Sponsorzy grupy KnockOut

Patronat medialny


 

- Krzysztof musi być uważny i skoncentrowany. Cały czas musi być czujny, bo Rekowski jest niebezpieczny, wygląda na kogoś z bardzo mocnym uderzeniem - mówi Richard Williams, nowy trener Krzysztofa Zimnocha (19-1-1, 13 KO), który dzisiaj na gali w Wieliczce zmierzy się z Marcinem Rekowskim (17-3, 14 KO).

Co może pan powiedzieć o formie Zimnocha po pierwszym wspólnym okresie przygotowawczym?
Richard Williams: Trenowaliśmy razem przez 13 tygodni, on zrobił ogromny postęp w porównaniu do tego, w jakiej był formie na początku przygotowań. Bardzo podoba mi się jego entuzjazm do nauki nowych rzeczy. 13 tygodni temu on nie imponował mi swoim boksem.

Dlaczego?
Nie podobało mi się jak wyprowadzał ciosy, nie podobał mi się sposób podejścia do pracy na worku czy walki z cieniem podczas treningów.
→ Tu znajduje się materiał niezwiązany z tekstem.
prostaglandin-endoperoxide synthase
Rhea reaction RHEA:23728

Enzyme classification: EC 1.14.99.1, prostaglandin-endoperoxide synthase
Equation: (5Z,8Z,11Z,14Z)-eicosatetraenoate + AH2 + 2 O2 = prostaglandin H2 + A + H2O
Left side:
- (5Z,8Z,11Z,14Z)-eicosatetraenoate [arachidonate]: CHEBI:32395; formula C20H31O2, charge -1; SMILES CCCCC/C=C\C/C=C\C/C=C\C/C=C\CCCC(=O)[O-]
- AH2 [hydrogen donor]: CHEBI:17499; formula H2R, charge 0; SMILES [H]*[H]
- 2 x O2 [dioxygen]: CHEBI:15379; formula O2, charge 0; SMILES O=O
Right side:
- prostaglandin H2 [prostaglandin H2(1−)]: CHEBI:57405; formula C20H31O5, charge -1; SMILES CCCCC[C@H](O)/C=C/[C@@H]1[C@@H](C/C=C\CCCC(=O)[O-])[C@@H]2C[C@H]1OO2
- A [hydrogen acceptor]: CHEBI:13193; formula R, charge 0; SMILES *
- H2O [water]: CHEBI:15377; formula H2O, charge 0; SMILES O
Reaction SMILES (left to right): CCCCC/C=C\C/C=C\C/C=C\C/C=C\CCCC(=O)[O-].[H]*[H].O=O.O=O>>CCCCC[C@H](O)/C=C/[C@@H]1[C@@H](C/C=C\CCCC(=O)[O-])[C@@H]2C[C@H]1OO2.*.[H]O[H]
Status: approved, chemically balanced.
Gene Ontology function: GO:0004666 prostaglandin-endoperoxide synthase activity
Cross-references: MetaCyc PROSTAGLANDIN-ENDOPEROXIDE-SYNTHASE-RXN; KEGG R01599

Enzymes curated in Swiss-Prot (17 proteins, 11 organisms):
- Homo sapiens (Human): PTGS1, Prostaglandin G/H synthase 1 (P23219; physiological direction left-to-right; experimental; PMID:7947975); PTGS2, Prostaglandin G/H synthase 2 (P35354; physiological direction left-to-right; experimental; PMID:16373578, PMID:22942274, PMID:26859324, PMID:27226593, PMID:7592599, PMID:7947975, PMID:9261177)
- Mus musculus (Mouse): Ptgs1, Prostaglandin G/H synthase 1 (P22437; physiological direction left-to-right; by similarity); Ptgs2, Prostaglandin G/H synthase 2 (Q05769; physiological direction left-to-right; experimental; PMID:12925531, PMID:20463020, PMID:20810665, PMID:21489986, PMID:22942274)
- Ovis aries (Sheep): PTGS1, Prostaglandin G/H synthase 1 (P05979; physiological direction left-to-right; experimental; PMID:7947975); PTGS2, Prostaglandin G/H synthase 2 (P79208; physiological direction left-to-right; experimental; PMID:10438452)
- Bos taurus (Bovine): PTGS1, Prostaglandin G/H synthase 1 (O62664; physiological direction left-to-right; by similarity); PTGS2, Prostaglandin G/H synthase 2 (O62698; physiological direction left-to-right; by similarity)
- Canis lupus familiaris (Dog) (Canis familiaris): PTGS1, Prostaglandin G/H synthase 1 (Q8HZR1; physiological direction left-to-right; by similarity)
- Cavia porcellus (Guinea pig): PTGS2, Prostaglandin G/H synthase 2 (P70682; physiological direction left-to-right; by similarity)
- Equus caballus (Horse): PTGS2, Prostaglandin G/H synthase 2 (O19183; physiological direction left-to-right; by similarity)
- Gallus gallus (Chicken): PTGS2, Prostaglandin G/H synthase 2 (P27607; by similarity)
- Neogale vison (American mink) (Mustela vison): PTGS2, Prostaglandin G/H synthase 2 (O62725; physiological direction left-to-right; by similarity)
- Oryctolagus cuniculus (Rabbit): PTGS2, Prostaglandin G/H synthase 2 (O02768; physiological direction left-to-right; by similarity); PTGS1, Prostaglandin G/H synthase 1 (O97554; physiological direction left-to-right; by similarity)
- Rattus norvegicus (Rat): Ptgs2, Prostaglandin G/H synthase 2 (P35355; physiological direction left-to-right; by similarity); Ptgs1, Prostaglandin G/H synthase 1 (Q63921; physiological direction left-to-right; by similarity)

Literature: PMID:20810665, PMID:12925531, PMID:104998, PMID:20463020, PMID:21489986, PMID:16373578, PMID:7592599
Tfrc
Organism: Mus musculus
Protein name: Transferrin receptor protein 1

Ligands in cell-cell communication lists:
- Trf: listed by Baccin 2020, CellTalkDB, ConnectomeDB2025, LIANA mouse consensus, NicheNet v1; inferred from the human pair; secreted ligand; curators' verdict: irrelevant; PMID 30034931, 29969719, 31456203, 29388418, 12210842, 15056661, 6268632, 6270680, 16354665
- B2m (Beta-2-microglobulin): listed by Cain 2020, LIANA mouse consensus, OmniPath ligrecextra, Skelly 2018; PMID 32196115, 17145710, 10638746, 20133674
- Ltf (Lactotransferrin): listed by Cain 2020, LIANA mouse consensus, OmniPath ligrecextra, Skelly 2018; PMID 32196115
- Apob (Apolipoprotein B-100): listed by NicheNet v1; predicted
- Avp (Vasopressin-neurophysin 2-copeptin): listed by NicheNet v1; predicted
- Clstn1 (Calsyntenin-1): listed by NicheNet v1; predicted
- Dlk1 (Protein delta homolog 1): listed by NicheNet v1; predicted
- Egf (Pro-epidermal growth factor): listed by NicheNet v1; predicted
- Fn1 (Fibronectin): listed by NicheNet v1; predicted
- Iron: listed by MEBOCOST; metabolite receptor; PMID 21326867, 27773819, 22237814, 31401526, 23115478, 24890018, 33393230, 18603562, 25550467, 33693820, 23416069, 30076742, 32672503, 34389031, 34386079
- Itga4 (Integrin alpha-4): listed by NicheNet v1; predicted
- Lgals3 (Galectin-3): listed by NicheNet v1; predicted
- Meltf (Melanotransferrin): listed by OmniPath ligrecextra; PMID 12688510
- Tf (Serotransferrin): listed by OmniPath ligrecextra; stimulation; PMID 20404192, 6270680, 14691533, 14980223, 16354665, 16271884, 12210842, 17145710, 6268632, 21788477, 9546397, 11027676, 29302006, 29950717
- Tnfsf13b (Tumor necrosis factor ligand superfamily member 13B): listed by LIANA mouse consensus
- Vcam1 (Vascular cell adhesion protein 1): listed by NicheNet v1; predicted
- Wnt5a (Protein Wnt-5a): listed by NicheNet v1; predicted
microRNA: mmu-miR-3963
Species: Mus musculus
Database: miRTarBase
Content: experimentally tested microRNA to target interactions; genes are those of the organism named

Weak evidence from HITS-CLIP, PMID 21258322 (1):
- Shroom1 (shroom family member 1)

Weak evidence from HITS-CLIP, PMID 23142080 (2):
Gli3 Cytip

Weak evidence from HITS-CLIP, PMID 23597149 (1):
- Gm5464 (predicted gene 5464)

Weak evidence from HITS-CLIP, PMID 25083871 (3):
Dmrta1 Haus2 Zfp799
MNXR144798: Anteisobranched phosphatidylethanolamine synthesis

Reaction: Anteisobranched phosphatidylethanolamine (MNXM16088) = 0.0006954 Dianteisoheptadecanoylphosphatidylethanolamine (MNXM7294) + 0.0007541 Dianteisopentadecanoylphosphatidylethanolamine (MNXM7295)
Not balanced or not checked.
Compounds:
- Anteisobranched phosphatidylethanolamine (MNXM16088; seedM:cpd16675)
- Dianteisoheptadecanoylphosphatidylethanolamine (MNXM7294; seedM:cpd15696)
- Dianteisopentadecanoylphosphatidylethanolamine (MNXM7295; seedM:cpd15699)

The same reaction in each source database:
- ModelSEED rxn12467 (Anteisobranched phosphatidylethanolamine synthesis): 0.0006954 Dianteisoheptadecanoylphosphatidylethanolamine + 0.0007541 Dianteisopentadecanoylphosphatidylethanolamine = Anteisobranched phosphatidylethanolamine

Zmieniliśmy bardzo dużo. To powinno przełożyć się dobrą formę w walce z Rekowskim.

Powinniśmy spodziewać się zupełnie innego Zimnocha, niż w dwóch tegorocznych walkach?
Tak, zobaczycie zupełnie nowego Zimnocha.

Jaka będzie główna różnica?
Będzie ich kilka. Powinien lepiej wyprowadzać ciosy, lepiej wybierać momenty do ataku i być lepiej przygotowany fizycznie. To całkiem nowy pięściarz.

Czy widział pan walkę Zimnocha z Mikem Mollo?
Tak, on tam przegrał przez swoje ego. Był w tej walce moment, w którym Zimnoch zainkasował cios po komendzie "stop" i odczuł to uderzenie. W tym momencie powinien zasygnalizować to sędziemu i zyskać trochę czasu. Ale jego ego nie pozwalało mu na to, a kolejny cios ściął go z nóg. Wiem, że przegrał już w pierwszej rundzie, ale nie traktuję tej porażki, jako czegoś wielkiego. Przegrał, ale sędzia popełnił w tej walce duży błąd, który miał ogromny wpływ na to, co się dalej stało. Mimo wszystko, w walce z Rekowskim, Zimnoch zachowałby się w takiej sytuacji zupełnie inaczej.

Co myśli pan o Rekowskim?
To bardzo dobry i twardy pięściarz. Pracowaliśmy nad rzeczami, które powinny nam pomóc w ringu. Krzysztof musi być uważny i skoncentrowany. Cały czas musi być czujny, bo Rekowski jest niebezpieczny, wygląda na kogoś z bardzo mocnym uderzeniem, ale jesteśmy na to wszystko przygotowani.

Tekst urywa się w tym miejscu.